Shakespeare Readings, 10 February 1953: 

Francis King
Liana Desylla
Marie Aspioti
Pat Karydi
Hector Koliacopoulos

Oscar Wilde readings, 8 December 1953

Some visitors:

Patrick Leigh Fermor, 1953
Anthony Blunt, 23/11/53
Queen Frederika and King Paul (at exhibition)
Mountbatten of Burma


Photographic Sets (62 sets 1946-1955)

Eg 1946 Dec.  1) Windsor Castle 2) English Ballet
1947    included British Scenery, British Agriculture, English Cathedrals .    

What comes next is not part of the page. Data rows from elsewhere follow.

277. Xanthine transport via diffusion (extracellular to periplasm)
   Xanthine [extracellular space] <=> Xanthine [periplasm]
   Genes: k141_134_25 or k141_172_10 or k141_23_21 or k141_278_20 or k141_304_1
   MetaNetX MNXR105226

278. XMP transport via diffusion (extracellular to periplasm)
   Xanthosine 5'-phosphate [extracellular space] <=> Xanthosine 5'-phosphate [periplasm]
   Genes: k141_134_25 or k141_172_10 or k141_23_21 or k141_278_20 or k141_304_1
   MetaNetX MNXR105231

279. Xanthosine transport via diffusion (extracellular to periplasm)
   Xanthosine [extracellular space] <=> Xanthosine [periplasm]
   Genes: k141_134_25 or k141_172_10 or k141_23_21 or k141_278_20 or k141_304_1
   MetaNetX MNXR105247

280. L-xylulose transport via diffusion (extracellular to periplasm)
   L-Xylulose [extracellular space] <=> L-Xylulose [periplasm]
   Genes: k141_134_25 or k141_172_10 or k141_23_21 or k141_278_20 or k141_304_1
   MetaNetX MNXR138931

281. D-xylose transport via diffusion (extracellular to periplasm)
   D-Xylose [extracellular space] <=> D-Xylose [periplasm]
   Genes: k141_134_25 or k141_172_10 or k141_23_21 or k141_278_20 or k141_304_1
   MetaNetX MNXR105270

282. Zinc (Zn+2) transport via diffusion (extracellular to periplasm)
   Zinc [extracellular space] <=> Zinc [periplasm]
   Genes: k141_134_25 or k141_172_10 or k141_23_21 or k141_278_20 or k141_304_1
   Rhea 29351, 29352; MetaNetX MNXR105280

Gramophone Recitals began in October 1949, weekly, during the Functional Season (October-April)

LECTURES from 1946 (samples)

1946, July, Paddy Leigh Fermor on 1) British Philhellenes 2) Experience in Crete

1948, February, W. Tatham, English Education

1949, February, H.A.Lidderdale, English Music for Voices

1950, February, Irene Dendrinou, Dino Theotoki as a Poet

1952, January, Edwin Merlin, George Orwell

1952, October, Francis King, Graham Greene and Evelyn Waugh

1953, November, Professor Anthony Blunt, Royal Portraiture

Last lectures recorded on file, May 1955

Out of a total of 99 lectures 65 were in Greek, 34 in English


In Prospero, the British Council Corfu literary periodical (issue 9, pages 350-351), the list of  British Council events in Corfu in 1953 suggests an impressive contribution to the development of Corfu’s intellectual and artistic activities. It includes lectures by Irini Dendrinou, Anthony Blunt, M.I. Desyllas; literary events with readings of works by Mavilis, Theotokis and Papadiamantis; drama events, with readings of plays by L. MacNeice (translated by M. Aspioti) and Oscar Wilde, with people like Hector Koliakopoulos taking part, as well as musical and film events.

As Charles Climis writes in “The Illustrated History of Corfu” (1994): “The British Council hosted a major post-war effort to keep the intellectual standards to a level, if not raise them, considering always the dire circumstances. Marie Aspiotis, Michael Desyllas, Irene Dendrinos and other literati met there and gave lectures twice a month…This effort was abruptly curtailed in 1954, with the Anglo-Cypriot crisis.”  

By then the Council in Corfu was at 43 Leoforos Alexandros

An earlier posting covering some of the same ground

In 1946, an article was published in Greek about the aims of The British Council, in Anglo-Elliniki Epitheorisi (Anglo-Greek Review, Issue 1, 1946). I have translated this back into English from the Greek:.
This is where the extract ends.